Actualmente, indicó que el sector textil pasó de contar con alrededor de 900 trabajadores a tener apenas entre 240 y 250 empleados.

Garófalo señaló además que una de las mayores dificultades es la competencia con productos importados, principalmente provenientes de mercados asiáticos. Si bien sostuvo que la industria textil fueguina dedicada a tejidos todavía puede competir en calidad y precios, advirtió que las empresas confeccionistas enfrentan una situación mucho más complicada.

“Está entrando mucha mercadería del exterior y sospechamos que existe subfacturación, lo que permite eludir aranceles y llegar a precios imposibles de igualar para la producción fueguina”, expresó.

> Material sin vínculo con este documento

Bacillus_subtilis_subsp._subtilis_str._168_SEED_model (yw595/SEED), a genome-scale metabolic model of Bacillus subtilis subsp. subtilis str. 168: subsystems with one or two reactions
The model file names no subsystems; reactions are grouped by the subsystem or pathway that their identifiers have in BiGG, VMH, KEGG or MetaCyc.

Sulfur metabolism
1. L-Homocysteine hydrogen-sulfide-lyase (deaminating), EC 4.4.1.2
   H2O + Homocysteine → NH3 + 2-Oxobutyrate + H2S  (cytosol)
   Genes: mccB
2. hydrogen-sulfide:NADP+ oxidoreductase, EC 1.8.2.2
   3 NADPH + 4 H+ + Sulfite → 3 H2O + 3 NADP + H2S  (cytosol)
   Genes: cysJ and cysI

Pantothenate and CoA biosynthesis
1. 2-Acetolactate pyruvate-lyase (carboxylating), EC 4.1.3.18
   2 Pyruvate + H+ → CO2 + ALCTT  (cytosol)
   Genes: (peg.3608) or (peg.2834 and ilvH)

dipicolinate biosynthesis
1. Dipicolinate synthase
   NAD + Dihydrodipicolinate ⇌ NADH + H+ + Dipicolinate  (cytosol)
   Genes: peg.1676 and peg.1677

superpathway of branched chain amino acid biosynthesis
1. ketol-acid reductoisomerase (2-Acetolactate), EC 1.1.1.86
   NADPH + H+ + 2-Aceto-2-hydroxybutanoate ⇌ NADP + 2,3-Dihydroxy-3-methylvalerate  (cytosol)
   Genes: peg.2832

Inositol phosphate metabolism
1. 5-Dehydro-2-deoxy-D-glyconate-6-phosphate, EC 4.1.2.29
   DKHP ⇌ Glycerone-phosphate + 3-Oxopropanoate  (cytosol)
   Genes: fbaBpeg.3972
2. 2,4,6/3,5-Pentahydroxycyclohexanone hydro-lyase, EC 4.2.1.44
   2-Inosose → H2O + DKDI  (cytosol)
   Genes: peg.3977

L-isoleucine degradation I
1. (S)-3-methyl-2-oxopentanoate:NAD+ 2-oxidoreductase, EC 1.2.1.25
   NAD + CoA + 3MOP ⇌ NADH + CO2 + 2-Methylbutyryl-CoA  (cytosol)
   Genes: bkdAA and bkdAB and bkdB and lpdV

L-valine degradation I
1. 3-Methyl-2-oxobutanoate:NAD+ oxidoreductase, EC 1.2.1.25
   NAD + CoA + 3-Methyl-2-oxobutanoate ⇌ NADH + CO2 + Isobutyryl-CoA  (cytosol)
   Genes: peg.240
2. 2-Methylpropanoyl-CoA:(acceptor) 2,3-oxidoreductase, EC 1.3.99.3
   FAD + Isobutyryl-CoA ⇌ FADH2 + Methacrylyl-CoA  (cytosol)
   Genes: X15

superpathway of cytosolic glycolysis (plants), pyruvate dehydrogenase and TCA cycle
1. 2-Oxogluterate dehydrogenase, EC 1.8.1.4
   NAD + CoA + 2-Oxoglutarate ⇌ NADH + CO2 + Succinyl-CoA  (cytosol)
   Genes: peg.2417

Synthesis and degradation of ketone bodies
1. (S)-3-Hydroxy-3-methylglutaryl-CoA acetoacetate-lyase, EC 4.1.3.4
   HMG-CoA ⇌ Acetyl-CoA + Acetoacetate  (cytosol)
   Genes: peg.2569

beta-Alanine metabolism
1. 3-Oxopropanoate:NAD+ oxidoreductase (decarboxylating,, EC 1.2.1.18
   NAD + CoA + 3-Oxopropanoate ⇌ NADH + CO2 + Acetyl-CoA  (cytosol)
   Genes: X13
2. L-Aspartate 1-carboxy-lyase, EC 4.1.1.15
   L-Aspartate + H+ → CO2 + beta-Alanine  (cytosol)
   Genes: peg.2245

Ubiquinone and other terpenoid-quinone biosynthesis
1. L-Tyrosine:2-oxoglutarate aminotransferase, EC 2.6.1.1, 2.6.1.9
   2-Oxoglutarate + L-Tyrosine ⇌ L-Glutamate + p-hydroxyphenylpyruvate  (cytosol)
   Genes: (aroJ) or (X27)
2. rxn11156, EC 1.6.5.2
   NADH + H+ + mql7 → NAD + Menaquinol  (cytosol)
   Genes: (peg.183) or (ndhpeg.1230) or (peg.3216) or (peg.3226)

4-deoxy-L-threo-hex-4-enopyranuronate degradation
1. rxn11039, EC 5.3.1.17
   5-keto-4-deoxyuronate ⇌ 2,5-diketo-3-deoxygluconate  (cytosol)
   Genes: peg.2218

heterolactic fermentation
1. rxn11040, EC 1.1.1.343, 1.1.1.44
   NAD + 6-Phospho-D-gluconate → NADH + CO2 + D-Ribulose5-phosphate  (cytosol)
   Genes: (peg.4014) or (peg.2575)

acetoin degradation
1. Acetoin dehydrogenase, EC 2.3.1.190
   NAD + CoA + ACTN ⇌ NADH + Acetyl-CoA + H+ + Acetaldehyde  (cytosol)
   Genes: peg.806 and peg.807 and peg.808 and peg.809

Butanoate metabolism
1. (R,R)-Butane-2,3-diol:NAD+ oxidoreductase, EC 1.1.1.4
   NAD + BDOH ⇌ NADH + H+ + ACTN  (cytosol)
   Genes: X3

Taurine and hypotaurine metabolism
1. Acetyl-CoA:orthophosphate acetyltransferase, EC 2.3.1.8
   Phosphate + Acetyl-CoA + H+ ⇌ CoA + Acetylphosphate  (cytosol)
   Genes: peg.3772
2. ATP:acetate phosphotransferase, EC 2.7.2.15
   ATP + Acetate + H+ ⇌ ADP + Acetylphosphate  (cytosol)
   Genes: peg.2950

ATP biosynthesis
1. ATP synthase (four protons for one ATP), EC 3.6.3.14, 7.1.2.2
   ADP [cytosol] + Phosphate [cytosol] + 4 H+ [extracellular] ⇌ H2O [cytosol] + ATP [cytosol] + 3 H+ [cytosol]
   Genes: peg.3690 and peg.3694 and peg.3687 and peg.3688 and peg.3693 and peg.3692 and peg.3689 and peg.3691 and peg.3695

Streptomycin biosynthesis
1. ATP:D-glucose 6-phosphotransferase, EC 2.7.1.2
   ATP + D-Glucose ⇌ ADP + D-glucose-6-phosphate  (cytosol)
   Genes: (peg.2489) or (peg.2489)
2. myo-Inositol:NAD+ 2-oxidoreductase, EC 1.1.1.18
   NAD + L-Inositol ⇌ NADH + H+ + 2-Inosose  (cytosol)
   Genes: peg.3975

superpathway of purine nucleotides de novo biosynthesis II
1. glycinamide ribonucleotide transformylase, EC 2.1.2.-
   ATP + Formate + GAR → ADP + Phosphate + H+ + N-Formyl-GAR  (cytosol)
   Genes: peg.224

Carbon fixation in photosynthetic organisms
1. D-Fructose 6-phosphate:D-glyceraldehyde-3-phosphate glycolaldehyde, EC 2.2.1.1
   D-fructose-6-phosphate + Glyceraldehyde3-phosphate ⇌ D-Xylulose5-phosphate + D-Erythrose4-phosphate  (cytosol)
   Genes: peg.1793

pentose phosphate pathway (oxidative branch) I
1. D-Glucose-6-phosphate:NADP+ 1-oxoreductase, EC 1.1.1.363, 1.1.1.49
   NADP + D-glucose-6-phosphate ⇌ NADPH + H+ + 6-phospho-D-glucono-1-5-lactone  (cytosol)
   Genes: zwf

(aminomethyl)phosphonate degradation
1. Pyrophosphate phosphohydrolase, EC 3.6.1.1
   H2O + PPi → 2 Phosphate + 2 H+  (cytosol)
   Genes: peg.3503
2. Pyrophosphate phosphohydrolase, EC 3.6.1.1
   H2O + PPi → 2 Phosphate + 2 H+  (cytosol)
   Genes: peg.3503

glycerol degradation I
1. glycerol transport in/out via diffusion reversible
   Glycerol [cytosol] ⇌ Glycerol [extracellular]
   Genes: peg.928

1,3-propanediol biosynthesis (engineered)
1. D-glucose transport in via proton symport
   D-Glucose [extracellular] + H+ [extracellular] ⇌ D-Glucose [cytosol] + H+ [cytosol]
   Genes: (glcU) or (glcP)

Glycerolipid metabolism
1. ATP:glycerol 3-phosphotransferase, EC 2.7.1.30
   ATP + Glycerol ⇌ ADP + Glycerol-3-phosphate  (cytosol)
   Genes: peg.929

Glycerophospholipid metabolism
1. sn-Glycerol-3-phosphate:(acceptor) 2-oxidoreductase, EC 1.1.99.5
   FAD + Glycerol-3-phosphate ⇌ Glycerone-phosphate + FADH2  (cytosol)
   Genes: peg.930

Glyoxylate and dicarboxylate metabolism
1. Oxalate carboxy-lyase, EC 4.1.1.2
   H+ + Oxalate → CO2 + Formate  (cytosol)
   Genes: (oxdC) or (oxdD)

Porphyrin and chlorophyll metabolism
1. rxn05120, EC 2.5.1.-
   Heme ⇌ hemeO  (cytosol)
   Genes: peg.1490
2. rxn05121
   hemeO ⇌ hemeA  (cytosol)
   Genes: peg.1489

Glutathione metabolism
1. Isocitrate:NADP+ oxidoreductase (decarboxylating), EC 1.1.1.42
   NADP + Isocitrate → NADPH + CO2 + 2-Oxoglutarate  (cytosol)
   Genes: icd

D-Alanine metabolism
1. L-Alanine racemase, EC 5.1.1.1
   L-Alanine ⇌ D-Alanine  (cytosol)
   Genes: alr

L-lysine biosynthesis I
1. L-Aspartate-4-semialdehyde hydro-lyase (adding pyruvate and, EC 4.2.1.52
   Pyruvate + L-Aspartate4-semialdehyde → 2 H2O + H+ + Dihydrodipicolinate  (cytosol)
   Genes: peg.1680

L-malate degradation I
1. malolactic enzyme, EC 4.1.1.101
   H+ + L-Malate → CO2 + L-Lactate  (cytosol)
   Genes: mleA

Pyruvate metabolism
1. (S)-Malate:NADP+ oxidoreductase(oxaloacetate-decarboxylating), EC 1.1.1.39
   NAD + L-Malate → NADH + CO2 + Pyruvate  (cytosol)
   Genes: (peg.2991) or (peg.3712maeA) or (mleA)
2. (S)-Malate:NADP+ oxidoreductase(oxaloacetate-decarboxylating), EC 1.1.1.39
   NADP + L-Malate → NADPH + CO2 + Pyruvate  (cytosol)
   Genes: peg.2925

Phenylalanine metabolism
1. L-Phenylalanine:2-oxoglutarate aminotransferase, EC 2.6.1.1, 2.6.1.9
   2-Oxoglutarate + L-Phenylalanine ⇌ L-Glutamate + Phenylpyruvate  (cytosol)
   Genes: (aroJ) or (X27)

pyruvate fermentation to acetate and lactate I
1. pyruvate:NAD+ 2-oxidoreductase (CoA-acetylating), EC 1.2.4.1
   NAD + CoA + Pyruvate ⇌ NADH + CO2 + Acetyl-CoA  (cytosol)
   Genes: peg.1460 and peg.1461 and peg.1462 and peg.1463

S-adenosyl-L-methionine cycle I
1. S-(5-deoxy-D-ribos-5-yl)-L-homocysteine homocysteine-lyase, EC 4.4.1.21
   S-Ribosylhomocysteine ⇌ Homocysteine + 4-5-dihydroxy-2-3-pentanedione  (cytosol)
   Genes: luxS

Carbon fixation pathways in prokaryotes
1. Succinate:(acceptor) oxidoreductase, EC 1.3.99.1
   FAD + Succinate ⇌ Fumarate + FADH2  (cytosol)
   Genes: peg.2847 and peg.2846 and peg.2848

En ese contexto, CAFIN propone avanzar en un esquema de reconversión flexible que permita a las industrias ampliar y complementar sus líneas de producción, utilizando la capacidad ociosa instalada en las plantas fabriles.

“Hoy muchas empresas trabajan con una capacidad ociosa muy importante. Si se habilitaran nuevos proyectos productivos, eso tendría efectos inmediatos sobre la recuperación del empleo”, remarcó.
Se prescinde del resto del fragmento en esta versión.